Но руку он не выпустил, наоборот. И зрачки в глазах смерзлись.
– Я сказала – отпусти! Попросила тебя. Человеческим голосом.
– Я тоже попросил – тебя – мне ответить. – Морщины мучительно передавили лоб.
– Я тебе ответила.
– И что ты ответила?
– Хочу и изменяю!
– Зачем пришпориваешь?
– А какое твое дело?! Ублюдок! Дебил! Ты, блин, герой, выживал там, конечно, ничего не скажешь, нелегко тебе было, но и я тут выживала! Ты об этом подумал? – Она уже лаяла, потому что устала оправдываться перед пьяным.
– Старичок…
– Придурок!
Что еще было сказано, не имеет значения. Фунт сидел как прикорченный – к стулу, к столу, а потом вдруг сорвался и в немом освирепении прошелся по Аленке градом ударов. Та истошно орала и отбивалась. Прибежавшая мамаша схватилась за вазу: «Вазу не разбейте!» – и вынесла ее, словно из пожара.
Когда вызвали «скорую», Фунт уже плакал и просил прощения:
– Старичок! Старичок!..
Но Аленка – ни слова, неумолима.
Рентген показал трещину в ребре. И сотрясение мозга. Аленку оставили ночевать в больнице. На его звонки она не отвечала, а потом и вовсе отключила телефон, отлично представляя, что никуда ей не деться.
Любовь – это от сытости, а то, что называется «сильные чувства», когда люди действительно начинают до боли цепляться друг за друга руками и ногами, как будто они на краю пропасти, и им не до жиру, – какая тут любовь, тут борьба за выживание, и они буквально вынуждены быть жестокими и, на первый взгляд, циничными, но это не цинизм.
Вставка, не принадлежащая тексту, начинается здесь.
MNXR114416: reaction in the MetaNetX namespace

Reaction: UDP + Bacteriohopanetetrol-acetylglucosamine + H(+) = UDP-N-acetyl-alpha-D-glucosamine + bacteriohopane-32,33,34,35-tetrol
Mass and charge balanced.

The same reaction in each source database:
- KEGG R11115: Bacteriohopanetetrol + UDP-N-acetyl-alpha-D-glucosamine <=> Bacteriohopanetetrol-acetylglucosamine + UDP
Pathway figure: Metabolic pathway of omega-6 fatty acids
Paper: Altered Levels of Desaturation and ω-6 Fatty Acids in Breast Cancer Patients’ Red Blood Cell Membranes. Javier Amézaga, et al. Metabolites. 2020 Nov;10(11):469. PMC7698438, F1

Caption: Metabolic pathway of ω-6 fatty acids. Linoleic acid (LA) comes from diet, and through ∆-6 desaturase enzyme forms gamma-linoleic acid (GLA). Then, an elongase (CE) adds two carbon atoms to form dihomo-γ-linolenic acid (DGLA) that, with the action of ∆-5 desaturase, produces arachidonic acid (AA). AA through cyclooxygenase (COX) enzymes is the precursor of some prostaglandins (PG), as the H2, I2, E2, D2, F2 and the thromboxane (TX) A2 involved in different processes associated with cancer.
Enzyme: Transferred to 6.3.3.6
EC 6.3.1.16
Class: Ligases > Forming carbon-nitrogen bonds > Acid-D-ammonia (or amine) ligases (amide synthases)

Comment
  Transferred entry: carbapenam-3-carboxylate synthetase. The enzyme was discovered at the public-review stage to have been misclassified and so was withdrawn. See EC 6.3.3.6, carbapenam-3-carboxylate synthase

History
  EC 6.3.1.16 created 2013, deleted 2013
# activating transcription factor 3
KEGG ortholog K09032
Symbol: ATF3, LRF1

Pathways
* Integrated stress response (ISR) signaling pathway (map04156)

Functional classification
* KEGG Orthology (KO) > Brite Hierarchies > Protein families: genetic information processing > Transcription factors
* Transcription factors > Eukaryotic type > Basic leucine zipper (bZIP) > AP-1(-like) components, Fos
* Transcription factors > Eukaryotic type > Basic leucine zipper (bZIP) > AP-1(-like) components, CRE-BP/ATF

Genes in model organisms
* Homo sapiens (human): ATF3
* Mus musculus (house mouse): Atf3
* Rattus norvegicus (rat): Atf3
* Danio rerio (zebrafish): atf3

References
* Chen BP et al. ATF3 and ATF3 delta Zip. Transcriptional repression versus activation by alternatively spliced isoforms. J Biol Chem 269:15819-26 (1994) PMID:7515060
Deuterium Metabolic Imaging – Back to the Future
Deuterium Metabolic Imaging – Back to the Future. Henk M. De Feyter, et al. J Magn Reson. ;326:106932-106932. PMC8083995, F5

Deuterium label flow through glycolysis and the TCA cycle. Using [6,60 −2H2]-glucose as metabolic substrate results in 2H label transfer, via the glycolytic pathway, to the methyl groups of pyruvate, lactate and acetyl-CoA. Several glycolytic conversion and exchange reactions (see text for details) lead to loss of 2H label to the large, non-specific water pool, resulting in a non-stoichiometric relation between 2H-labeled substrate and product (i.e., 0 < x < 2). Following entry into the TCA cycle additional 2H label loss occurs after which the 2H label ends up in the H4/40 position of glutamate and glutamine and the H2/H20 position of GABA (0 < y < x). Continuing down the TCA cycle will lead to complete 2H label loss (see also ). The substrate [2H3]-acetate enters the metabolic pathways at the level of acetyl-CoA, thus bypassing glycolysis and the associated 2H label losses. Note that the amount of 2H label, y, in downstream products is generally not the same when using [6,60 −2H2]-glucose or [2H3]-acetate as substrate.
SUPT5H (SPT5 homolog, DSIF elongation factor subunit)
Homo sapiens, PhosphoSitePlus regulatory sites

Protein type: RNA-binding; Transcription, coactivator/corepressor
UniProt: O00267

Modified sites with a known effect (13):
- S666 phosphorylation: VGGFAPMsPRISSPM | process: transcription, induced | PMID 34534457
- R681 dimethylation: HPSAGGQrGGFGSPG | process: transcription, inhibited | note: inhibition of in vitro transcription assays and HIV-1 gene expression | PMID 12718890
- R696 dimethylation: GGSGGMSrGRGRRDN | process: transcription, inhibited | note: inhibition of in vitro transcription assays and HIV-1 gene expression | PMID 12718890
- R698 dimethylation: SGGMSRGrGRRDNEL | process: transcription, inhibited | note: inhibition of in vitro transcription assays and HIV-1 gene expression | PMID 12718890
- T768 phosphorylation: MTSTYGRtPMYGSQT | process: transcription, altered | note: required for c-fos induction and activation in vivo | PMID 16427012
- S773 phosphorylation: GRTPMYGsQTPMYGS | process: transcription, induced | PMID 10757782
- T775 phosphorylation: TPMYGSQtPMYGSGS | process: transcription, induced; transcription, altered | note: required for c-fos induction and activation in vivo | PMID 10757782; 16427012
- S782 phosphorylation: TPMYGSGsRTPMYGS | process: transcription, induced | PMID 10757782
- T784 phosphorylation: MYGSGSRtPMYGSQT | process: transcription, induced; transcription, altered | note: required for c-fos induction and activation in vivo | PMID 10757782; 16427012
- T791 phosphorylation: TPMYGSQtPLQDGSR | process: transcription, altered | note: required for c-fos induction and activation in vivo | PMID 16427012
- T799 phosphorylation: PLQDGSRtPHYGSQT | process: transcription, altered | note: required for c-fos induction and activation in vivo | PMID 16427012
- T806 phosphorylation: TPHYGSQtPLHDGSR | process: transcription, altered | note: required for c-fos induction and activation in vivo | PMID 16427012
- T814 phosphorylation: PLHDGSRtPAQSGAW | process: transcription, altered | note: required for c-fos induction and activation in vivo | PMID 16427012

Слишком сильно повязаны, поэтому чувство и приобретает патологические формы.
Фунт, разумеется, с утра еще надумал, что навестит Аленку, а если не пустят, влезет по балкону на третий этаж. По ходу он прикинул, куда ставить ногу и за что ухватиться, чтобы не упасть, однако его пропустили без претензий. Он напялил нелепые синие бахилы и широкими шагами поднялся по лестнице.
В Аленкиной палате Фунт появился, когда та разглядывала себя в маленькое зеркальце полулежа-полусидя, на ногах – одеяло.
– Привет, Старичок,
Аленка – ноль внимания. Он секунду потоптался и вывалил гроздь – перед ней, на тарелку, стоящую на тумбочке, слева от кровати.
– Опять виноград? – хорошея от ужаса («триста сорок шесть!»), взметнулась Аленка в зеленой пижаме – и бойкот провалился: оба глупо сияют навстречу друг другу, так что даже соседка по больничной палате отвернулась, завидуя, а они – снова вместе, и такому концу ни конца, ни края.